[DATASET EXCERPTS — start]

[Reaction sequence 1]
(1) Acetyl-[acyl-carrier protein] + Malonyl-[acyl-carrier protein] => Acetoacetyl-[acp]. Acetyl-[acyl-carrier protein] + Malonyl-[acyl-carrier protein] <=> Acetoacetyl-[acp] + CO2 + Acyl-carrier protein (R04355, EC 2.3.1.179, 2.3.1.41). Catalysed by 3-oxoacyl-[acyl-carrier-protein] synthase I: MOVS_08730; 3-oxoacyl-[acyl-carrier-protein] synthase II: MOVS_00070.
(2) Acetoacetyl-[acp] <=> (3R)-3-Hydroxybutanoyl-[acyl-carrier protein]. (3R)-3-Hydroxybutanoyl-[acyl-carrier protein] + NADP+ <=> Acetoacetyl-[acp] + NADPH + H+ (R04533, EC 1.1.1.100). Catalysed by 3-oxoacyl-[acyl-carrier protein] reductase: fabG (MOVS_03835), fabG (MOVS_08290).
(3) (3R)-3-Hydroxybutanoyl-[acyl-carrier protein] <=> But-2-enoyl-[acyl-carrier protein]. (3R)-3-Hydroxybutanoyl-[acyl-carrier protein] <=> But-2-enoyl-[acyl-carrier protein] + H2O (R04428, EC 4.2.1.59). Catalysed by 3-hydroxyacyl-[acyl-carrier-protein] dehydratase: MOVS_04095.
(4) But-2-enoyl-[acyl-carrier protein] <=> Butyryl-[acp]. Butyryl-[acp] + NAD+ <=> But-2-enoyl-[acyl-carrier protein] + NADH + H+ (R04429, EC 1.3.1.9). Catalysed by enoyl-[acyl-carrier protein] reductase I: MOVS_04000. Alternatively: Butyryl-[acp] + NADP+ <=> But-2-enoyl-[acyl-carrier protein] + NADPH + H+ (R04430, EC 1.3.1.10). Catalysed by enoyl-[acyl-carrier protein] reductase I: MOVS_04000.
(5) Butyryl-[acp] + Malonyl-[acyl-carrier protein] => 3-Oxohexanoyl-[acp]. Butyryl-[acp] + Malonyl-[acyl-carrier protein] <=> 3-Oxohexanoyl-[acp] + CO2 + Acyl-carrier protein (R04952, EC 2.3.1.179, 2.3.1.41). Catalysed by 3-oxoacyl-[acyl-carrier-protein] synthase I: MOVS_08730; 3-oxoacyl-[acyl-carrier-protein] synthase II: MOVS_00070.
(6) 3-Oxohexanoyl-[acp] <=> (3R)-3-Hydroxyhexanoyl-[acyl-carrier protein]. (3R)-3-Hydroxyhexanoyl-[acyl-carrier protein] + NADP+ <=> 3-Oxohexanoyl-[acp] + NADPH + H+ (R04953, EC 1.1.1.100). Catalysed by 3-oxoacyl-[acyl-carrier protein] reductase: fabG.
(7) (3R)-3-Hydroxyhexanoyl-[acyl-carrier protein] <=> trans-Hex-2-enoyl-[acp]. (3R)-3-Hydroxyhexanoyl-[acyl-carrier protein] <=> trans-Hex-2-enoyl-[acp] + H2O (R04954, EC 4.2.1.59). Catalysed by 3-hydroxyacyl-[acyl-carrier-protein] dehydratase: MOVS_04095.
(8) trans-Hex-2-enoyl-[acp] <=> Hexanoyl-[acp]. Hexanoyl-[acp] + NAD+ <=> trans-Hex-2-enoyl-[acp] + NADH + H+ (R04955, EC 1.3.1.9). Catalysed by enoyl-[acyl-carrier protein] reductase I: MOVS_04000. Alternatively: Hexanoyl-[acp] + NADP+ <=> trans-Hex-2-enoyl-[acp] + NADPH + H+ (R04956, EC 1.3.1.10). Catalysed by enoyl-[acyl-carrier protein] reductase I: MOVS_04000.
(9) Hexanoyl-[acp] + Malonyl-[acyl-carrier protein] => 3-Oxooctanoyl-[acp]. Hexanoyl-[acp] + Malonyl-[acyl-carrier protein] <=> 3-Oxooctanoyl-[acp] + CO2 + Acyl-carrier protein (R04957, EC 2.3.1.179, 2.3.1.41). Catalysed by 3-oxoacyl-[acyl-carrier-protein] synthase I: MOVS_08730; 3-oxoacyl-[acyl-carrier-protein] synthase II: MOVS_00070.
(10) 3-Oxooctanoyl-[acp] <=> (3R)-3-Hydroxyoctanoyl-[acyl-carrier protein]. (3R)-3-Hydroxyoctanoyl-[acyl-carrier protein] + NADP+ <=> 3-Oxooctanoyl-[acp] + NADPH + H+ (R04536, EC 1.1.1.100). Catalysed by 3-oxoacyl-[acyl-carrier protein] reductase: fabG.
(11) (3R)-3-Hydroxyoctanoyl-[acyl-carrier protein] <=> trans-Oct-2-enoyl-[acp]. (3R)-3-Hydroxyoctanoyl-[acyl-carrier protein] <=> trans-Oct-2-enoyl-[acp] + H2O (R04537, EC 4.2.1.59). Catalysed by 3-hydroxyacyl-[acyl-carrier-protein] dehydratase: MOVS_04095.
(12) trans-Oct-2-enoyl-[acp] <=> Octanoyl-[acp]. Octanoyl-[acp] + NAD+ <=> trans-Oct-2-enoyl-[acp] + NADH + H+ (R04958, EC 1.3.1.9). Catalysed by enoyl-[acyl-carrier protein] reductase I: MOVS_04000. Alternatively: Octanoyl-[acp] + NADP+ <=> trans-Oct-2-enoyl-[acp] + NADPH + H+ (R04959, EC 1.3.1.10). Catalysed by enoyl-[acyl-carrier protein] reductase I: MOVS_04000.
(13) Octanoyl-[acp] + Malonyl-[acyl-carrier protein] => 3-Oxodecanoyl-[acp]. Octanoyl-[acp] + Malonyl-[acyl-carrier protein] <=> 3-Oxodecanoyl-[acp] + CO2 + Acyl-carrier protein (R04960, EC 2.3.1.179, 2.3.1.41). Catalysed by 3-oxoacyl-[acyl-carrier-protein] synthase I: MOVS_08730; 3-oxoacyl-[acyl-carrier-protein] synthase II: MOVS_00070.
(14) 3-Oxodecanoyl-[acp] <=> (3R)-3-Hydroxydecanoyl-[acyl-carrier protein]. (3R)-3-Hydroxydecanoyl-[acyl-carrier protein] + NADP+ <=> 3-Oxodecanoyl-[acp] + NADPH (R04534, EC 1.1.1.100). Catalysed by 3-oxoacyl-[acyl-carrier protein] reductase: fabG.
(15) (3R)-3-Hydroxydecanoyl-[acyl-carrier protein] <=> trans-Dec-2-enoyl-[acp]. (3R)-3-Hydroxydecanoyl-[acyl-carrier protein] <=> trans-Dec-2-enoyl-[acp] + H2O (R04535, EC 4.2.1.59). Catalysed by 3-hydroxyacyl-[acyl-carrier-protein] dehydratase: MOVS_04095.
(16) trans-Dec-2-enoyl-[acp] <=> Decanoyl-[acp]. Decanoyl-[acp] + NAD+ <=> trans-Dec-2-enoyl-[acp] + NADH + H+ (R04961, EC 1.3.1.9). Catalysed by enoyl-[acyl-carrier protein] reductase I: MOVS_04000. Alternatively: Decanoyl-[acp] + NADP+ <=> trans-Dec-2-enoyl-[acp] + NADPH + H+ (R04962, EC 1.3.1.10). Catalysed by enoyl-[acyl-carrier protein] reductase I: MOVS_04000.
(17) Decanoyl-[acp] + Malonyl-[acyl-carrier protein] => 3-Oxododecanoyl-[acp]. Decanoyl-[acp] + Malonyl-[acyl-carrier protein] <=> 3-Oxododecanoyl-[acp] + CO2 + Acyl-carrier protein (R04963, EC 2.3.1.179, 2.3.1.41). Catalysed by 3-oxoacyl-[acyl-carrier-protein] synthase I: MOVS_08730; 3-oxoacyl-[acyl-carrier-protein] synthase II: MOVS_00070.
(18) 3-Oxododecanoyl-[acp] <=> (3R)-3-Hydroxydodecanoyl-[acyl-carrier protein]. (3R)-3-Hydroxydodecanoyl-[acyl-carrier protein] + NADP+ <=> 3-Oxododecanoyl-[acp] + NADPH + H+ (R04964, EC 1.1.1.100). Catalysed by 3-oxoacyl-[acyl-carrier protein] reductase: fabG.
(19) (3R)-3-Hydroxydodecanoyl-[acyl-carrier protein] <=> trans-Dodec-2-enoyl-[acp]. (3R)-3-Hydroxydodecanoyl-[acyl-carrier protein] <=> trans-Dodec-2-enoyl-[acp] + H2O (R04965, EC 4.2.1.59). Catalysed by 3-hydroxyacyl-[acyl-carrier-protein] dehydratase: MOVS_04095.
(20) trans-Dodec-2-enoyl-[acp] <=> Dodecanoyl-[acyl-carrier protein]. Dodecanoyl-[acyl-carrier protein] + NAD+ <=> trans-Dodec-2-enoyl-[acp] + NADH + H+ (R04724, EC 1.3.1.9). Catalysed by enoyl-[acyl-carrier protein] reductase I: MOVS_04000. Alternatively: Dodecanoyl-[acyl-carrier protein] + NADP+ <=> trans-Dodec-2-enoyl-[acp] + NADPH + H+ (R04725, EC 1.3.1.10). Catalysed by enoyl-[acyl-carrier protein] reductase I: MOVS_04000.
(21) Dodecanoyl-[acyl-carrier protein] + Malonyl-[acyl-carrier protein] => 3-Oxotetradecanoyl-[acp]. Dodecanoyl-[acyl-carrier protein] + Malonyl-[acyl-carrier protein] <=> 3-Oxotetradecanoyl-[acp] + CO2 + Acyl-carrier protein (R04726, EC 2.3.1.179, 2.3.1.41). Catalysed by 3-oxoacyl-[acyl-carrier-protein] synthase I: MOVS_08730; 3-oxoacyl-[acyl-carrier-protein] synthase II: MOVS_00070.
(22) 3-Oxotetradecanoyl-[acp] <=> (3R)-3-Hydroxytetradecanoyl-[acyl-carrier protein]. (3R)-3-Hydroxytetradecanoyl-[acyl-carrier protein] + NADP+ <=> 3-Oxotetradecanoyl-[acp] + NADPH + H+ (R04566, EC 1.1.1.100). Catalysed by 3-oxoacyl-[acyl-carrier protein] reductase: fabG.
(23) (3R)-3-Hydroxytetradecanoyl-[acyl-carrier protein] <=> trans-Tetradec-2-enoyl-[acp]. (3R)-3-Hydroxytetradecanoyl-[acyl-carrier protein] <=> trans-Tetradec-2-enoyl-[acp] + H2O (R04568, EC 4.2.1.59). Catalysed by 3-hydroxyacyl-[acyl-carrier-protein] dehydratase: MOVS_04095.
(24) trans-Tetradec-2-enoyl-[acp] <=> Tetradecanoyl-[acp]. Tetradecanoyl-[acp] + NAD+ <=> trans-Tetradec-2-enoyl-[acp] + NADH + H+ (R04966, EC 1.3.1.9). Catalysed by enoyl-[acyl-carrier protein] reductase I: MOVS_04000. Alternatively: Tetradecanoyl-[acp] + NADP+ <=> trans-Tetradec-2-enoyl-[acp] + NADPH + H+ (R04967, EC 1.3.1.10). Catalysed by enoyl-[acyl-carrier protein] reductase I: MOVS_04000.
(25) Tetradecanoyl-[acp] + Malonyl-[acyl-carrier protein] => 3-Oxohexadecanoyl-[acp]. Tetradecanoyl-[acp] + Malonyl-[acyl-carrier protein] <=> 3-Oxohexadecanoyl-[acp] + CO2 + Acyl-carrier protein (R04968, EC 2.3.1.179, 2.3.1.41). Catalysed by 3-oxoacyl-[acyl-carrier-protein] synthase I: MOVS_08730; 3-oxoacyl-[acyl-carrier-protein] synthase II: MOVS_00070.
(26) 3-Oxohexadecanoyl-[acp] <=> (3R)-3-Hydroxypalmitoyl-[acyl-carrier protein]. (3R)-3-Hydroxypalmitoyl-[acyl-carrier protein] + NADP+ <=> 3-Oxohexadecanoyl-[acp] + NADPH + H+ (R04543, EC 1.1.1.100). Catalysed by 3-oxoacyl-[acyl-carrier protein] reductase: fabG.
(27) (3R)-3-Hydroxypalmitoyl-[acyl-carrier protein] <=> trans-Hexadec-2-enoyl-[acp]. (3R)-3-Hydroxypalmitoyl-[acyl-carrier protein] <=> trans-Hexadec-2-enoyl-[acp] + H2O (R04544, EC 4.2.1.59). Catalysed by 3-hydroxyacyl-[acyl-carrier-protein] dehydratase: MOVS_04095.
(28) trans-Hexadec-2-enoyl-[acp] <=> Hexadecanoyl-[acp]. Hexadecanoyl-[acp] + NAD+ <=> trans-Hexadec-2-enoyl-[acp] + NADH + H+ (R04969, EC 1.3.1.9). Catalysed by enoyl-[acyl-carrier protein] reductase I: MOVS_04000. Alternatively: Hexadecanoyl-[acp] + NADP+ <=> trans-Hexadec-2-enoyl-[acp] + NADPH + H+ (R04970, EC 1.3.1.10). Catalysed by enoyl-[acyl-carrier protein] reductase I: MOVS_04000.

[DATASET EXCERPTS — finish]

# ASSIGNMENT
Only a verbatim transcription of the lines from the one containing "(26) 3-Oxohexadecanoyl-[acp] <=>" through the last line of the records counts as the answer.

# EXERCISE ANSWER
(26) 3-Oxohexadecanoyl-[acp] <=> (3R)-3-Hydroxypalmitoyl-[acyl-carrier protein]. (3R)-3-Hydroxypalmitoyl-[acyl-carrier protein] + NADP+ <=> 3-Oxohexadecanoyl-[acp] + NADPH + H+ (R04543, EC 1.1.1.100). Catalysed by 3-oxoacyl-[acyl-carrier protein] reductase: fabG.
(27) (3R)-3-Hydroxypalmitoyl-[acyl-carrier protein] <=> trans-Hexadec-2-enoyl-[acp]. (3R)-3-Hydroxypalmitoyl-[acyl-carrier protein] <=> trans-Hexadec-2-enoyl-[acp] + H2O (R04544, EC 4.2.1.59). Catalysed by 3-hydroxyacyl-[acyl-carrier-protein] dehydratase: MOVS_04095.
(28) trans-Hexadec-2-enoyl-[acp] <=> Hexadecanoyl-[acp]. Hexadecanoyl-[acp] + NAD+ <=> trans-Hexadec-2-enoyl-[acp] + NADH + H+ (R04969, EC 1.3.1.9). Catalysed by enoyl-[acyl-carrier protein] reductase I: MOVS_04000. Alternatively: Hexadecanoyl-[acp] + NADP+ <=> trans-Hexadec-2-enoyl-[acp] + NADPH + H+ (R04970, EC 1.3.1.10). Catalysed by enoyl-[acyl-carrier protein] reductase I: MOVS_04000.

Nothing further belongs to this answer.